> **TASK GOAL**:
The required output is every line from the beginning of the entries below through the line that includes "## Description", copied exactly.

> **INFORMATION SHOWN**:
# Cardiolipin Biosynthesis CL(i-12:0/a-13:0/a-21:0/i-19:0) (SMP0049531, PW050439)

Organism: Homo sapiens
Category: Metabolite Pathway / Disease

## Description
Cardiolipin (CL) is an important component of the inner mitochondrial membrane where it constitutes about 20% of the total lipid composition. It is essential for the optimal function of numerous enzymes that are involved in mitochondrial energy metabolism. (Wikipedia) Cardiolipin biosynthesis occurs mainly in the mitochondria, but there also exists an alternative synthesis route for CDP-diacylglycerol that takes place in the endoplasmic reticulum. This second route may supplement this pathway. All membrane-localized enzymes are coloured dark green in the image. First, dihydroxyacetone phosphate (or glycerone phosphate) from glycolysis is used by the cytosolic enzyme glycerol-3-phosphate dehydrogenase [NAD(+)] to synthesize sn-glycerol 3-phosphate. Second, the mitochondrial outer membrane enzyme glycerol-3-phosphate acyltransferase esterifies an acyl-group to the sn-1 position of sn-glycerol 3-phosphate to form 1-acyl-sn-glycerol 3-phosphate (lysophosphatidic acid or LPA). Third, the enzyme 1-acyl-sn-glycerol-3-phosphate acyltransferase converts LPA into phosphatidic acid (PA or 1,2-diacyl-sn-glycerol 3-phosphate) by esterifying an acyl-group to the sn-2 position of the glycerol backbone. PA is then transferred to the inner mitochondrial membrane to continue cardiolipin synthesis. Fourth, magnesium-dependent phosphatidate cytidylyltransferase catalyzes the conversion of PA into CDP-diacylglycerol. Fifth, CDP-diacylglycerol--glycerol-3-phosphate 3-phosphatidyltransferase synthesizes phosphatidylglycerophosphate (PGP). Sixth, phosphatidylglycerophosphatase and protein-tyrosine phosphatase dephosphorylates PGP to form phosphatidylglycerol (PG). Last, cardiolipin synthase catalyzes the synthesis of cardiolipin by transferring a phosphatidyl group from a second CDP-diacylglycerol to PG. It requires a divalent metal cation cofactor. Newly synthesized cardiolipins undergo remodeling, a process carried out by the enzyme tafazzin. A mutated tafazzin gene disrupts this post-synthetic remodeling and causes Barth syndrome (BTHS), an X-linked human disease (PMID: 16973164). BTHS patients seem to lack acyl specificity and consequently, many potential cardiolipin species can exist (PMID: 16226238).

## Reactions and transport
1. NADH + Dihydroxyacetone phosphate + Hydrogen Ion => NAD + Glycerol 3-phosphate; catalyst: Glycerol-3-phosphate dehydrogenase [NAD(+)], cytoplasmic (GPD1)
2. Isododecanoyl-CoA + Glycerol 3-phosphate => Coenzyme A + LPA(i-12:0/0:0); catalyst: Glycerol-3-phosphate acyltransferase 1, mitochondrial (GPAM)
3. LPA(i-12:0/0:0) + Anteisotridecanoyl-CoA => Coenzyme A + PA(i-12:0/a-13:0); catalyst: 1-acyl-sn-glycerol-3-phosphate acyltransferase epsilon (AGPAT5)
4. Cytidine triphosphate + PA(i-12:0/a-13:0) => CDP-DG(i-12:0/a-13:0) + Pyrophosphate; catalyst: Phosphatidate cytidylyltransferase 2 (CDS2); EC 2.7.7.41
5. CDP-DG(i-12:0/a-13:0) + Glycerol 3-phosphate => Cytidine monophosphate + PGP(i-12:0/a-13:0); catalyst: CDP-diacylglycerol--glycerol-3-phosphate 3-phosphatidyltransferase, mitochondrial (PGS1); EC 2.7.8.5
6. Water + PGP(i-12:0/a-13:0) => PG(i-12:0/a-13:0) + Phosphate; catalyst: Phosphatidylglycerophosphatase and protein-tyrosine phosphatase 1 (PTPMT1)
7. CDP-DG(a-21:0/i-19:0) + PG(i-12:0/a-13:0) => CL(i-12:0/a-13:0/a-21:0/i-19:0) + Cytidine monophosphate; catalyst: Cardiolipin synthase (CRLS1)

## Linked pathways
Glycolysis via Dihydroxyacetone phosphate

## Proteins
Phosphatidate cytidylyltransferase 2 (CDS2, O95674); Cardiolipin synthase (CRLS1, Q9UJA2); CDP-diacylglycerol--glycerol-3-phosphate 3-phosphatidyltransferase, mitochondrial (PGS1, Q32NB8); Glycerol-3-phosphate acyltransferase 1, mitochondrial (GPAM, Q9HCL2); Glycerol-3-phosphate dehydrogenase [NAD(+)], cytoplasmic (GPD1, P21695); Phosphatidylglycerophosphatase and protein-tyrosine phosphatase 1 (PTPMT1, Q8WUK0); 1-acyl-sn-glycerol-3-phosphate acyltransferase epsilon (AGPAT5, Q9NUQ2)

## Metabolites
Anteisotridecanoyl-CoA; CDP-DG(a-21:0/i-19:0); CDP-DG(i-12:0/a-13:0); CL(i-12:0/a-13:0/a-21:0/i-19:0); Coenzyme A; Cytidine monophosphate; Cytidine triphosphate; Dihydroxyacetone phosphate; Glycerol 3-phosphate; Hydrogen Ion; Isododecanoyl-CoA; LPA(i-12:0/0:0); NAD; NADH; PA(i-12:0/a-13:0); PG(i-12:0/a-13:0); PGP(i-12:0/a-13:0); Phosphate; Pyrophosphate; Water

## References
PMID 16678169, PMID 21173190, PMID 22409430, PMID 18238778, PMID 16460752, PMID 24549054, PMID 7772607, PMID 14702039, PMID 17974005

> **WRITTEN RESPONSE**:
# Cardiolipin Biosynthesis CL(i-12:0/a-13:0/a-21:0/i-19:0) (SMP0049531, PW050439)

Organism: Homo sapiens
Category: Metabolite Pathway / Disease

## Description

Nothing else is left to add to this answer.